You didn't drop it, man. You carried it well. All the way to an Oscar, I hope.

c. Still haven't seen True Grit. Plan to get to that this week, time permitting. Finishing a project for the magazine, then comes movie time.

d. Noticed on my Peanut Toffee Buzz Clif Bar that it contains green tea and roasted soybeans. Now I feel much better about what I ate all weekend, with that as my nutritional balance.

e. Good to get the old gang back together in Chicago: Mike Silver, Jeffri Chadiha, me. Where's Josh Elliott?

f. And a tip of the journalist's hat to Jim Corbett of USA Today for his piece on Aaron Rodgers Thursday, and for pointing out something I never knew -- that, since sixth grade, Rodgers has visualized all the throws he's going to make in a game as part of his mental preparation for it. Then, his theory goes, he's not surprised when the play happens in a game, because he feels like he's already seen the play once or more.

g. Coffeenerdness: That Starbucks trenta, the 31-ounce cold-drink size, looks like the Big Gulp. Seems a bit serious. I mean, an iced green tea or whatever is in there is going to keep you up for two days.

h. Beernerdness: I'm living in Boston now, and this has been the kind of snowy-slushy winter (with, ugggghhhh, two months to go in it) that makes you say, "Why exactly are we not living in Tucson right now?'' But it's given me an excuse to get to know Harpoon beer better. And the allspice/hint-of-clove Winter Warmer dark beer can't be beat. Might be hard for you to find, but if you can, it's worth a swig. Slowly.

i. You go, Kim Clijsters. That's a great TV moment, Clijsters calling the Australian Open court reporter on his text message that Clijsters "looks pregnant.'' Might be one of the great sideline-reporter moments in TV history.

j. Friend of mine is working to aid a charity, Asia's Hope, attempting to save orphans from exploitation in Cambodia, and is raffling off chances to win a donated 2010 Camaro SS to help the cause at http://www.charityraffle.org/, if you can help. Thanks.

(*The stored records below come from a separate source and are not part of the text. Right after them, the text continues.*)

Pathway: Oxidative phosphorylation - Burkholderia territorii
KEGG pathway btei00190
Organism: Burkholderia territorii (Prokaryotes > Bacteria > Betaproteobacteria > Burkholderia)
Class: Metabolism > Energy metabolism

## Reactions
- Succinate + Quinone => Fumarate + Hydroquinone. Quinone + Succinate <=> Hydroquinone + Fumarate (R02164, EC 1.3.5.1). Catalysed by succinate dehydrogenase flavoprotein subunit: WS51_03115; succinate dehydrogenase iron-sulfur subunit: sdhB (WS51_03120), sdhB (WS51_27210); succinate dehydrogenase cytochrome b subunit: WS51_03105; succinate dehydrogenase membrane anchor subunit: WS51_03110.
- Ubiquinone + NADH + H+ => Ubiquinol + NAD+. Ubiquinone + NADH + H+ + 4 H+ <=> Ubiquinol + NAD+ + 4 H+ (R11945, EC 7.1.1.2). Catalysed by NADH-quinone oxidoreductase subunit A: WS51_21625; NADH-quinone oxidoreductase subunit B: WS51_21620; NADH-quinone oxidoreductase subunit C: WS51_21615; NADH-quinone oxidoreductase subunit D: WS51_21610; NADH-quinone oxidoreductase subunit E: WS51_21605; NADH-quinone oxidoreductase subunit F: WS51_21600; NADH-quinone oxidoreductase subunit G: WS51_21595; NADH-quinone oxidoreductase subunit H: WS51_21590; NADH-quinone oxidoreductase subunit I: WS51_21585; NADH-quinone oxidoreductase subunit J: WS51_21580; NADH-quinone oxidoreductase subunit K: WS51_21575; NADH-quinone oxidoreductase subunit L: WS51_21570; NADH-quinone oxidoreductase subunit M: WS51_20710, WS51_21565; NADH-quinone oxidoreductase subunit N: WS51_21560.

## Other genes on the map
- WS51_00465: pyridine nucleotide-disulfide oxidoreductase [K03885; EC 1.6.5.9]
- WS51_02800: pyridine nucleotide-disulfide oxidoreductase [K03885; EC 1.6.5.9]
- WS51_07095: pyridine nucleotide-disulfide oxidoreductase [K03885; EC 1.6.5.9]
- WS51_12630: ubiquinol-cytochrome c reductase iron-sulfur subunit [K00411; EC 7.1.1.8]
- WS51_12635: cytochrome B [K00412]
- WS51_12640: cytochrome C [K00413]
- WS51_24545: protoheme IX farnesyltransferase [K02257; EC 2.5.1.141]
- WS51_20690: cytochrome o ubiquinol oxidase subunit IV [K02300]
- WS51_24570: MFS transporter [K02276; EC 7.1.1.9]
- WS51_27360: cytochrome C oxidase subunit III [K02276; EC 7.1.1.9]
- WS51_24585: cytochrome oxidase subunit I [K02274; EC 7.1.1.9]
- WS51_27365: cytochrome ubiquinol oxidase subunit I [K02274; EC 7.1.1.9]
- WS51_27285: cytochrome B [K15408; EC 7.1.1.9]
- WS51_24590: cytochrome-c oxidase [K02275; EC 7.1.1.9]
- WS51_27290: hypothetical protein [K02275; EC 7.1.1.9]
- WS51_27370: cytochrome C oxidase subunit II [K02275; EC 7.1.1.9]
- WS51_24580: cytochrome C oxidase assembly protein [K02258]
- WS51_24550: cytochrome C oxidase subunit I [K02259; EC 1.17.99.9]
- WS51_28530: hypothetical protein [K00404; EC 7.1.1.9]
- WS51_28525: cytochrome-c oxidase [K00405]
- WS51_20695: hypothetical protein [K02299]
- WS51_20700: cytochrome ubiquinol oxidase subunit I [K02298; EC 7.1.1.3]
- WS51_20705: cytochrome ubiquinol oxidase subunit II [K02297; EC 7.1.1.3]
- WS51_10070: hypothetical protein [K00425; EC 7.1.1.7]
- WS51_24445: cytochrome d terminal oxidase subunit 1 [K00425; EC 7.1.1.7]
- WS51_26745: hypothetical protein [K00425; EC 7.1.1.7]
- WS51_30105: cytochrome D ubiquinol oxidase subunit I [K00425; EC 7.1.1.7]
- WS51_10075: ubiquinol oxidase subunit II [K00426; EC 7.1.1.7]
- WS51_24450: cytochrome d ubiquinol oxidase subunit 2 [K00426; EC 7.1.1.7]
- WS51_26750: ubiquinol oxidase subunit II [K00426; EC 7.1.1.7]
- WS51_30100: cytochrome D ubiquinol oxidase subunit II [K00426; EC 7.1.1.7]
- WS51_24455: cyd operon protein YbgT [K00424; EC 7.1.1.7]
- WS51_11860: cytochrome C [K08738]
- WS51_22585: cytochrome C [K08738]
- WS51_27675: cytochrome C [K08738]
- WS51_11345: ATP synthase subunit alpha [K02111; EC 7.1.2.2, 7.2.2.1]
- WS51_11355: ATP synthase subunit beta [K02112; EC 7.1.2.2, 7.2.2.1]
- WS51_11350: ATP F0F1 synthase subunit gamma [K02115]
- WS51_11340: ATP synthase F0F1 subunit delta [K02113]
- WS51_11360: ATP synthase F0F1 subunit epsilon [K02114]
- WS51_11325: ATP synthase F0F1 subunit A [K02108]
- WS51_11335: ATP synthase subunit B [K02109]
- WS51_11330: ATP synthase F0F1 subunit C [K02110]
- WS51_22340: inorganic pyrophosphatase [K01507; EC 3.6.1.1]
- WS51_16875: polyphosphate kinase [K00937; EC 2.7.4.1]
- WS51_04225: polyphosphate kinase [K22468; EC 2.7.4.34]

## Compounds on the map
H2O; ATP; NAD+; NADH; Oxygen; ADP; Orthophosphate; Diphosphate; Succinate; H+; Fumarate; Triphosphate

## Modules complete in this genome
- Cytochrome bd ubiquinol oxidase (M00153)
- NADH:quinone oxidoreductase, prokaryotes (M00144)
- Succinate dehydrogenase, prokaryotes (M00149)
- Cytochrome bc1 complex respiratory unit (M00151)
- Cytochrome c oxidase, prokaryotes (M00155)
- Cytochrome o ubiquinol oxidase (M00417)
- F-type ATPase, prokaryotes and chloroplasts (M00157)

k. Two terrific nuggets from FOX's Ken Rosenthal on baseball, in the wake of the Vernon Wells trade from Toronto to the Angels: "The Angels will pay a combined $52.4 million to three center fielders next season -- Wells, Torii Hunter and Gary Matthews Jr., who no longer is with the club. And, if the team commits to Peter Bourjos in center, it is possible that none of them will be in center field!''

I don't even know who that Bourjos is, but it would have been an amazing note without it.

Number two: The Rays have 10 of the top 79 picks in what's supposed to be a deep draft next June. Tampa's going to be good for a very long time, and I don't care who the Rays have just lost.

l. Manny and Johnny Damon with the Rays? Interesting, but probably not very important.

m. Is it a rule at ESPN that Ed Werder must work in subfreezing weather?

n. RIP, Jack LaLanne. Thought you would live forever. You lived a life of fitness we should all aspire to.

o. At the risk of inviting you to see a self-immolation, I'll be interviewed by Mary Carillo on HBO's Real Sports show Tuesday night at 10 Eastern. But the real treat in the piece, if it makes the cut, will be Bailey the golden retriever chasing a tennis ball on a frozen field near our Boston home. That is one good dog.